(Exercise input)
»»

571. MNXR24269_i
   H2O + 2-trans,5-cis-tetradecadienoyl-CoA <-> 3-hydroxy-5-cis-tetradecenoyl-CoA  (intracellular)
   Genes: MetaCyc_BPP0909_MONOMER or MetaCyc_BPP0913_MONOMER or MetaCyc_BPP0935_MONOMER or MetaCyc_BPP2036_MONOMER or MetaCyc_BPP2105_MONOMER or MetaCyc_BPP4119_MONOMER or MetaCyc_BPP4144_MONOMER or MetaCyc_BPP2629_MONOMER or MetaCyc_BPP0606_MONOMER or MetaCyc_BPP0623_MONOMER or MetaCyc_BPP0657_MONOMER or MetaCyc_BPP0775_MONOMER

572. MNXR22554_i, EC 3.5.3.1
   H(+) + urea + L-canaline <-> L-canavanine + H2O  (intracellular)
   Genes: MetaCyc_BPP1203_MONOMER or MetaCyc_BPP0749_MONOMER

573. beta-Lactamhydrolase, EC 3.5.2.6
   beta-lactam + H2O <-> a substituted β-amino acid  (intracellular)
   Genes: MetaCyc_BPP2606_MONOMER
   KEGG R03743

574. MNXR61873_i, EC 3.1.1.29
   H2O + N-substituted aminoacyl-tRNA <-> an N-substituted amino acid + polynucleotide  (intracellular)
   Genes: MetaCyc_BPP0819_MONOMER

575. L-Leucyl-tRNA:protein leucyltransferase, EC 2.3.2.6
   Leu-tRNA(Leu) + protein polypeptide chain <-> L-leucyl-protein + polynucleotide  (intracellular)
   Genes: MetaCyc_BPP3538_MONOMER
   KEGG R03813

576. MNXR22956_i, EC 4.2.1.17
   a cis-2-enoyl-CoA + H2O <-> a (3R)-3-hydroxyacyl-CoA  (intracellular)
   Genes: MetaCyc_BPP1679_MONOMER or MetaCyc_BPP3810_MONOMER or MetaCyc_BPP2013_MONOMER or MetaCyc_BPP4217_MONOMER or MetaCyc_BPP2343_MONOMER or MetaCyc_BPP2725_MONOMER or MetaCyc_BPP2727_MONOMER

577. MNXR63884_i, EC 3.2.1.33
   H2O + limit dextrin <-> alpha-maltotetraose + a debranched limit dextrin  (intracellular)
   Genes: MetaCyc_BPP2893_MONOMER

578. MNXR37839_i, EC 2.4.1.1
   alpha-D-glucose 1-phosphate(2-) <-> a debranched limit dextrin + phosphate  (intracellular)

579. MNXR39730_i, EC 2.4.1.25
   beta-D-glucose + alpha-maltotetraose <-> alpha-maltotriose + beta-maltose  (intracellular)
   Genes: MetaCyc_BPP2897_MONOMER

580. MNXR39720_i, EC 3.2.1.20
   H2O + alpha-maltotriose <-> beta-maltose + alpha-D-glucose  (intracellular)

581. MNXR63885_i, EC 2.4.1.1
   phosphate + alpha-D-glucose <-> alpha-D-glucose 1-phosphate(2-) + alpha-D-glucose  (intracellular)
   Genes: MetaCyc_BPP0208_MONOMER

582. MNXR22483_i, EC 2.4.1.25
   a long-linear glucan + alpha-D-glucose <-> a short glucan  (intracellular)
   Genes: MetaCyc_BPP2897_MONOMER

583. MNXR63373_i, EC 2.4.1.18
   alpha-D-glucose <-> starch  (intracellular)
   Genes: MetaCyc_BPP2892_MONOMER

584. MNXR61970_i, EC 2.4.1.18
   alpha-D-glucose <-> glycogen  (intracellular)
   Genes: MetaCyc_BPP2892_MONOMER

585. MNXR61973_i, EC 2.4.1.1
   limit dextrin + alpha-D-glucose 1-phosphate(2-) <-> glycogen + phosphate  (intracellular)

586. MNXR22897_i, EC 2.4.1.18
   glycogen <-> a glucosylated glycogenin  (intracellular)
   Genes: MetaCyc_BPP2892_MONOMER

587. MNXR61972_i, EC 2.4.1.21
   ADP + alpha-D-glucose <-> ADP-D-glucose + alpha-D-glucose  (intracellular)
   Genes: MetaCyc_BPP2889_MONOMER

588. MNXR39737_i, EC 2.4.1.1
   alpha-maltotriose + alpha-D-glucose 1-phosphate(2-) <-> alpha-maltotetraose + phosphate  (intracellular)

589. MNXR62026_i, EC 2.1.2.9
   (6S)-5,6,7,8-tetrahydrofolate + N-formylmethionyl-tRNA(fMet) <-> 10-formyltetrahydrofolate(2-) + L-methionyl-tRNA(fMet)  (intracellular)
   Genes: MetaCyc_BPP0244_MONOMER

590. MNXR61487_i, EC 2.1.1.63
   a DNA containing 6-O-methylguanine + peptidyl-cysteine <-> DNA (without 6-O-methylguanine) + a protein-S-methyl-L-cysteine  (intracellular)
   Genes: MetaCyc_BPP1020_MONOMER or MetaCyc_BPP4040_MONOMER or MetaCyc_BPP4193_MONOMER

591. MNXR20666_i, EC 3.1.3.48
   H2O + a protein-L-tyrosine phosphate <-> a [protein]-L-tyrosine + phosphate  (intracellular)
   Genes: MetaCyc_BPP2026_MONOMER

592. MNXR24494_i, EC 2.3.1.-
   a (R)-3-hydroxyarachidoyl-[acp] <-> a trans-eicos-2-enoyl-[acp] + H2O  (intracellular)

593. MNXR24018_i
   a ThiI sulfur-carrier protein + a ThiS-ThiF acyl-disulfide <-> a ThiF protein + a ThiS-ThiI acyl-disulfide  (intracellular)

594. MNXR20632_i, EC 2.7.11.5
   a phosphorylated isocitrate dehydrogenase + ADP <-> an isocitrate dehydrogenase + ATP  (intracellular)
   Genes: MetaCyc_BPP4360_MONOMER

595. MNXR24544_i, EC 2.3.1.-
   a (R)-3-hydroxylignoceroyl-[acp] <-> a trans-tetracos-2-enoyl-[acp] + H2O  (intracellular)

596. MNXR19964_i, EC 3.5.1.98
   N(6)-acetyl-L-lysine zwitterion + a deacetylated histone <-> an acetylated histone  (intracellular)
   Genes: MetaCyc_BPP3118_MONOMER

597. MNXR23916_i
   a 3-amino-8-[(2E)-2,4-dimethyl-5-oxohex-2-enoyl]-5,7-dihydroxy-6-methyl-1,4,5,6-tetrahydronaphthalene-1,4-dione -[PKS-acp] <-> a 8-(3-amino-5-hydroxyphenyl)-8-hydroxy-3,7-dimethyloctane-2,4,6-trione -[PKS-acp]  (intracellular)

598. MNXR20822_i, EC 2.3.1.-
   a (R)-3-hydroxycerotoyl-[acp] <-> a trans-hexacos-2-enoyl-[acp] + H2O  (intracellular)

599. Phosphoprotein phosphohydrolase, EC 3.1.3.16
   H2O + a phosphoprotein <-> protein polypeptide chain + phosphate  (intracellular)
   Genes: MetaCyc_BPP1630_MONOMER
   KEGG R00164

600. BIOMASS_REACTION
   glycine + L-tyrosine zwitterion + L-aspartate(1-) + L-lysinium(1+) + L-threonine zwitterion + L-isoleucine zwitterion + L-leucine zwitterion + L-valine zwitterion + L-argininium(1+) + L-asparagine zwitterion + glutamate(1-) + L-glutamine zwitterion + L-proline + L-histidine zwitterion + L-alanine zwitterion + L-serine + L-cysteine zwitterion + L-methionine zwitterion + L-phenylalanine + L-tryptophan zwitterion + AMP + GMP(3-) + CMP + UMP(2-) + dAMP + dGMP(2-) + dCMP(2-) + dTMP + glycogen + ATP -> ADP + phosphate + biomass  (biomass)

601. MNXR20341_i, EC 3.6.1.11
   H2O + long chain polyphosphate <-> long chain polyphosphate + phosphate  (intracellular)
   Genes: MetaCyc_BPP2071_MONOMER

602. MNXR20651_i, EC 2.7.4.1
   ATP + long chain polyphosphate <-> long chain polyphosphate + ADP  (intracellular)
   Genes: MetaCyc_BPP2072_MONOMER

603. MNXR19827_i, EC 3.4.11.-, 3.4.11.2, 3.4.21.-
   polypeptide <-> 2 polypeptide  (intracellular)
   Genes: MetaCyc_BPP3298_MONOMER or MetaCyc_BPP2053_MONOMER or MetaCyc_BPP2483_MONOMER

604. MNXR24444_i, EC 2.3.1.-
   alpha,alpha'-trehalose 6-mycolate + a mycobacterial arabinogalactan <-> mycolyl-arabinogalactan-peptidoglycan complex + alpha,alpha-trehalose  (intracellular)

605. MNXR24445_i, EC 2.3.1.-
   arabinogalactan-cis-methoxy-mycolate + alpha,alpha-trehalose <-> a mycobacterial arabinogalactan + trehalose-cis-methoxy-mono-mycolate  (intracellular)

606. MNXR24446_i, EC 2.3.1.-
   arabinogalactan-trans-methoxy-mycolate + alpha,alpha-trehalose <-> a mycobacterial arabinogalactan + trehalose-trans-methoxy-mono-mycolate  (intracellular)

607. MNXR24447_i, EC 2.3.1.-
   arabinogalactan-cis-keto-mycolate + alpha,alpha-trehalose <-> a mycobacterial arabinogalactan + trehalose-cis-keto-mono-mycolate  (intracellular)

608. MNXR24448_i, EC 2.3.1.-
   arabinogalactan-trans-keto-mycolate + alpha,alpha-trehalose <-> a mycobacterial arabinogalactan + trehalose-trans-keto-mono-mycolate  (intracellular)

««

(What the exercise asks)
Reproduce every line of the listing above in which the string "glycogen" appears.

(Output of the exercise)
   alpha-D-glucose <-> glycogen  (intracellular)
   limit dextrin + alpha-D-glucose 1-phosphate(2-) <-> glycogen + phosphate  (intracellular)
   glycogen <-> a glucosylated glycogenin  (intracellular)
   glycine + L-tyrosine zwitterion + L-aspartate(1-) + L-lysinium(1+) + L-threonine zwitterion + L-isoleucine zwitterion + L-leucine zwitterion + L-valine zwitterion + L-argininium(1+) + L-asparagine zwitterion + glutamate(1-) + L-glutamine zwitterion + L-proline + L-histidine zwitterion + L-alanine zwitterion + L-serine + L-cysteine zwitterion + L-methionine zwitterion + L-phenylalanine + L-tryptophan zwitterion + AMP + GMP(3-) + CMP + UMP(2-) + dAMP + dGMP(2-) + dCMP(2-) + dTMP + glycogen + ATP -> ADP + phosphate + biomass  (biomass)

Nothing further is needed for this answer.